The heme-Fe is hosted in a hydrophobic pocket above one face of the sandwich. The sulfur atom of Cys60 represents the 5th coordination bond of the heme-Fe atom, which is located near the N-terminus of the proximal α-helix (Figure 3). The Cys60 residue is also hydrogen bonded to the Gln56 residue, this bond possibly strengthening NO binding. The heme is moderately ruffled, with the heme-Fe shifted 0.36 Å out of the heme plane towards the proximal Cys60 residue. The Cl-NP distal pocket is small and hydrophobic (35 Å3) and contains three solvent molecules, one of which is weakly associated with the heme-Fe (30).
In contrast to Rp-NPs, Cl-NP does not bind histamine but rather binds reversibly two molecules of NO. The diatomic gaseous ligand first binds to the heme-Fe(III) atom, leading to the formation of the penta-coordinated heme-Fe(II)-NO adduct. In the presence of an excess of NO, the diatomic gas reacts with the Cys60 thiolate leading to the formation of a neutral S-nitrosyl (SNO) conjugate. In the presence of low levels of NO or increased pH values, NO dissociates from Cl-NP by reversal steps. The dissociation of the Cys60-SNO adduct is facilitated by electron transfer from the heme-Fe(II)-NO adduct to the Cys60-S atom. In parallel, the heme-Fe(II)-NO adduct is converted to the heme-Fe(III)-NO complex, which releases quickly the diatomic gas (30), (89).
The (de)nitrosylation mechanism and structure of Cl-NP are completely different from those of the Rp-Nps, highlighting the divergent evolution of proteins involved in the insects’ blood feeding (26), (27), (30), (37), (45).
Hs-α1-m (also known as protein HC, ‘human complex forming protein, heterogeneous in charge’) has a wide phylogenetic distribution, being well conserved among vertebrates (28), (90). The α1-microglobulin/bikunin precursor AMBP human gene, which maps to a lipocalin gene cluster in the 9q32-22 region in humans (91), encodes for a precursor that is splitted into Hs-α1-m and bikunin, a proteinase inhibitor and component of the extracellular matrix (92), (93). The Hs-α1-m/bikunin precursor is expressed mainly in the liver and after its cleavage, the two mature proteins are secreted separately into the bloodstream (90), (94). Hs-α1-m has been found expressed in most tissues, in the interstitial fluids and in plasma (94), (95), (96), where about 50% of it forms a 1:1 complex with the plasmatic immunoglobulin A (IgA) (97).
Plasma Hs-α1-m is involved in heme transport and extracellular clearance (28). Moreover, Hs-α1-m protects cells and tissues against oxidative waste products and transports them to the kidneys for degradation and/or excretion (96). The anti-oxidative protection of Hs-α1-m is achieved by its reductase and radical-binding activities exerted through the Cys34 unpaired thiol group and the side-chains of the Lys92, Lys118 and Lys130 residues (98), (99), (100). Of note, a truncated form of Hs-α1-m lacking the C-terminal tetrapeptide, called t-Hs-α1-m, has been found in human urine, skin and placenta. This truncated form not only maintains the capability to bind the heme, but also induces its degradation (29), (101), (102).
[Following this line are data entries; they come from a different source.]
# AC-67-ZF49_0.1uM

Organism: Homo sapiens
Source: Harmonizome dataset NIBR DRUG-seq U2OS MoA Box Gene Expression Profiles
Set type: drug perturbation
Association: gene-drug perturbation associations by differential expression of gene following drug perturbation
Measurement: gene expression by RNA-seq

Dose=0.1uM, Mirtazapine, 5-HT3 Antagonists;5-HT2A Antagonists;alpha2-Adrenoceptor Antagonists targeting HTR2A (Novartis, 4205)

Increased expression (1):
- BLVRB (biliverdin reductase B)

Link: https://pubchem.ncbi.nlm.nih.gov/compound/4205
# Transplanted Heart Complication C0340529 mouse GSE582 sample 373

Organism: Mus musculus
Source: Enrichr library Disease Perturbations from GEO
Set type: genes differentially expressed in disease samples or models against controls
Resource: http://www.ncbi.nlm.nih.gov/geo/

Up-regulated or higher (308):
Abracl Actg1 Actr2 Actr3 Adam8 Aldoa Anp32b Anxa1 Anxa11 Anxa2 Apoc2 App Arf1 Arg1 Arhgdia Arhgdib Arl6ip1 Arpc2 Arpc3 Atp1b3 Atp5c1-ps Atp6v0c AW112010 Basp1 Bcl2a1d
Btf3 Btg1 C1qb Ca2 Calm1 Capza1 Ccl2 Ccl5 Ccl9 Ccnb2 Ccr1 Ccr5 Cct4 Cct7 Cd14 Cd164 Cd48 Cd52 Cd53 Cd74 Cd8a Cd8b1 Cebpb Cfl1 Cfp
Chil3 Clec4d Clic1 Clic4 Cmpk1 Cmtm7 Cnn2 Coro1a Cox6a1 Cst7 Cstb Ctla2a Ctla4 Ctsc Ctsh Ctss Ctsz Cxcl10 Cxcl9 Cyba Cyrib Cytip Dek Dnaaf10 Dnajc9
Dusp1 Dynll1 Eef1a1 Eif2s1 Eif3c Eif3m Eno1b Erdr1x Erh Ero1a Esd Fcgr1 Fcgr2b Fos Fth1 Ftl1-ps2 Fxyd5 Gbp2 Gbp2b Gbp3 Gbp7 Gimap4 Glrx Gm11847 Gm15772
Gm4354 Gnai2 Gnai3 Grina Gsk3a Gzmb H19 H2-Ab1 H2-Q7 H2ac6 H2az1 H3f3a Hck Hif1a Hk1 Hmox1 Hnrnpa2b1 Hprt1 Hsp90aa1 Hsp90ab1 Hsp90b1 Hspa1a Hspa1b Hspa5 Hspa8
Hspd1 Hspe1 Hsph1 Id2 Ier3 Ifi211 Ifi30 Ifi47 Igtp Il1b Il1rn Irf1 Irgm1 Itgb2 Jund Kif22 Klf6 Klrc1 Klrd1 Lamp2 Laptm5 Ldha Lgals1 Lgals3 Lgmn
Lilrb4a Lilrb4b LOC381765 LOC674800 Lrrc59 Lta4h Lyz2 Manf Mir686 Ms4a6c Msn Mt1 Mt2 Psap Mthfs Myh9 Nampt Ndrg1 Npc2 Npm1 Nsa2 Ostf1 Pabpc1 Pcbp1 Pcna
Pdcd1 Pgam1 Pgk1 Pira13 Pirb Pkm Pla2g7 Plac8 Plaur Plbd1 Plin2 Pnp Ppa1 Ppia Prdx1 Prdx5 Prdx6 Prdx6b Procr Psat1 Psma2 Psma3 Psma6 Psmb8 Psme2
Ptma Ptpn1 Ptprcap Rab5c Rab5if Rac1 Rac2 Rack1 Ran Rbm3 Rnf19b Rpl10a Rpl13a Rpl18 Rpl19 Rpl21 Rpl22l1 Rpl23a Rpl27a Rpl28 Rpl3 Rpl37 Rpl5 Rpl6 Rpl7
Rpl7a Rpl8 Rplp0 Rps10 Rps11 Rps15a Rps16-ps2 Rps18-ps6 Rps19 Rps2 Rps23 Rps26 Rps27rt Rps28 Rps3 Rps3a1 Rps5 Rps6 Rps7 S100a10 S100a11 S100a4 S100a6 S100a8 S100a9
Saa3 Sec61g Selplg Sema4d Serpinb2 Serpinb9 Serpine1 Serpinh1 Sgk1 Spp1 Sh2d2a Skap2 Slc11a1 Slc2a1 Slc3a2 Smc4 Snrpe Snrpg Tagln Tagln2 Taldo1 Tgfbi Tgtp1 Thbs1 Thy1
Timp1 Timp3 Tmsb10 Tmsb4x Tnfaip2 Lcp1 Tpi1 Tpm1 Tpm4 Tra2b Trav9d-3 Trim28 Tspan4 Tuba1c Tubb3 Tubb5 Tubb6 Txn1 Txnrd1 Tyrobp Uba2 Ubc Ubd Ube2n Uck2
Ugdh Ugt1a10 Upp1 Vasp Vmp1 Wdr1 Ybx1 Ywhah

Down-regulated or lower (292):
Acaa2, Acadm, Aco2, Acot13, Acta1, Actc1, Alas2, Alb, Amy2a4, Amy2a5, Angptl2, Ankrd1, Apoe, Arl2bp, Art1, Atp2a2, Atp5f1a, Atp5f1c, Atp5f1e, Atp5if1, Atp5mj, Atp5mk, Atp5pf, Atp5po, B2m,
BC004004, Bgn, Bpgm, Bsg, C3, C4a, Calu, Ccl21a, Ccl8, Ccn2, Ccr2, Cd81, Cd99, Cebpd, Cfd, Cfhr4, Chchd10, Chchd3, Ckmt2, Clu, Cog6, Col15a1, Col1a1, Col1a2, Col3a1,
Col4a1, Col4a2, Col5a2, Col6a1, Col8a1, Cox5b, Cox6a2, Cox7a1, Cox7a2, Cox7a2l, Cox7c, Cox8b, Cp, Cpe, Crip1, Cs, Csrp2, Csrp3, Cst3, Ctrb1, Cyb5r3, Cyc1, Cystm1, Dcn, Dscaml1,
Dsp, Dstn, Ech1, Eef1a2, Egr2, Eif4a2, Eln, Elob, Eng, Eno3, F2r, Fabp3, Fbln2, Fbn1, Fh1, Fhl2, Fkbp9, Fmc1, Fscn1, Fstl1, Fxyd1, Gas6, Ghitm, Gja1, Gm10221,
Gm3724, Gnas, Golga4, Gpx3, Grcc10, Gsn, Gstm1, H1f0, H2-Aa, H2-D1, H2-Ea, H2-Eb1, H2-K1, H2-L, Hadhb, Hba-a1, Hba-a2, Hbb-b1, Hbb-b2, Hcfc1r1, Hspb8, Idh2, Igha, Ighg, Ighg1,
Ighg2b, Ighv1-54, Ighv1-74, Igkc, Igkj1, Igkv4-58, Igkv4-59, Igkv4-68, Igkv4-70, Igkv4-72, Igkv4-74, Igkv4-91, Igkv6-15, Igsf10, Iigp1, Inpp5a, Irgm2, Isca1, Itm2b, Bri3, Ivns1abp, Jchain, Lamp1, Laptm4a, Ldb3,
Lmo7, LOC100046359, LOC100504882, Lpl, Ltbp4, Lum, Ly6c1, Ly6e, Map1lc3a, Marcks, Mb, Mcrip1, Mdh2, Mfap5, Mfge8, Mgp, Mmp14, Mup3, Mup4, Mup7, Mxd4, Mybpc3, Myh6, Myh7, Myl1,
Myl12a, Myl12b, Myl2, Myl3, Myom1, Ndrg2, Ndufa11, Ndufa5, Ndufa7, Ndufa9, Ndufab1, Ndufb11, Ndufb2, Ndufb3, Ndufb5, Ndufb6, Ndufb8, Ndufb9, Ndufc1, Ndufs1, Ndufs2, Ndufs3, Ndufs5, Ndufs6, Ndufv1,
Ndufv2, Nipsnap2, Nkiras1, Nnt, Nppa, Nppb, Nrap, Ogdh, Ogn, Oxct1, Park7, Pcolce, Pde4dip, Pdha1, Pdhb, Pfkm, Pgam2, Phyh, Plk3, Polr2m, Postn, Ppic, Prdx3, Prkar1a, Prss2,
Prss3b, Ptgds, Ptms, Pygb, Pygm, Rabac1, Rbp1, Rcan1, Reg3b, Rflnb, Rnf10, Rpl34, Rpl37a, Rplp1, Rps24, Ryr2, S100a1, Sar1a, Scx, Sdhb, Sdhc, Sdhd, Sem1, Serinc3, Serpina3g,
Serpina3n, Serpine2, Serping1, Sesn1, Sfrp2, Sh3bgr, Mup1, Slc25a4, Slmap, Smdt1, Smpd1, Sod3, Sparc, Sparcl1, Sprr1b, Sptbn1, Stmp1, Svil, Tmem119, Tmem176a, Tmem176b, Tmem205, Tnnc1, Tnni3, Tnnt2,
Trp53inp2, Try10, Try5, Twf2, Txndc5, Ubb, Ube2b, Uqcr10, Uqcr11, Uqcrb, Uqcrc1, Uqcrc2, Uqcrh, Uqcrq, Vkorc1, Wbp1, Wnk1

Study: GSE582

Hs-α1-m is a heterogeneously charged glycoprotein of 26 kDa composed of 183 amino acids (92), the glycosylation sites being at the Thr5, Asn17 and Asn96 residues (103). Hs-α1-m shows the typical kernel lipocalin β-barrel fold that is open to the solvent at one end and is characterized by eight anti-parallel β-strands (labeled as A–H) connected by four structurally variable loops (designated as 1–4) connecting pairs of neighboring β-strands (40), (41), (104). Loop 1 includes a short α-helix that closes one end of the barrel and the Cys34-Pro35 dyad that binds the heme-Fe. Loop 2 connects the β-strands C and D. Loop 3 connects the β-strands B and C that are placed at the closed bottom of the β-barrel. Loop 4 contains a Ni2+-binding site (104). The Cys72-Cys169 disulfide bond links the C-terminal region to the region between loop 2 and the β-strand D, which represents a conserved structural feature of the lipocalin family (105). The Lys118 and Lys92 residues pave the top region of the Hs-α1-m central cavity, which is wider than in most lipocalins, while Lys130 residue is positioned halfway down towards the bottom of the cavity. Cys34, Met62, Met99, Lys118 and Lys130 residues are involved in ligand recognition (104), (106), (107), although none of them are conserved among orthologous Hs-α1-m species (104). Residues Arg43, Arg66, Arg68, Lys69, Lys92, Lys94, Lys118 and Lys130 line the upper part of the pocket, whereas the hydrophobic side chains of the Tyr79, Phe88, Phe114 and Tyr132 residues form the lower cavity of the pocket. These hydrophobic residues form π-stacking interactions and contribute to ligand binding. Overall, the positive potential inside the Hs-α1-m cavity and the non-polar environment at the bottom of the pocket allow preferential binding of negatively charged ligands with hydrophobic moiety(ies) (Figure 4) (104).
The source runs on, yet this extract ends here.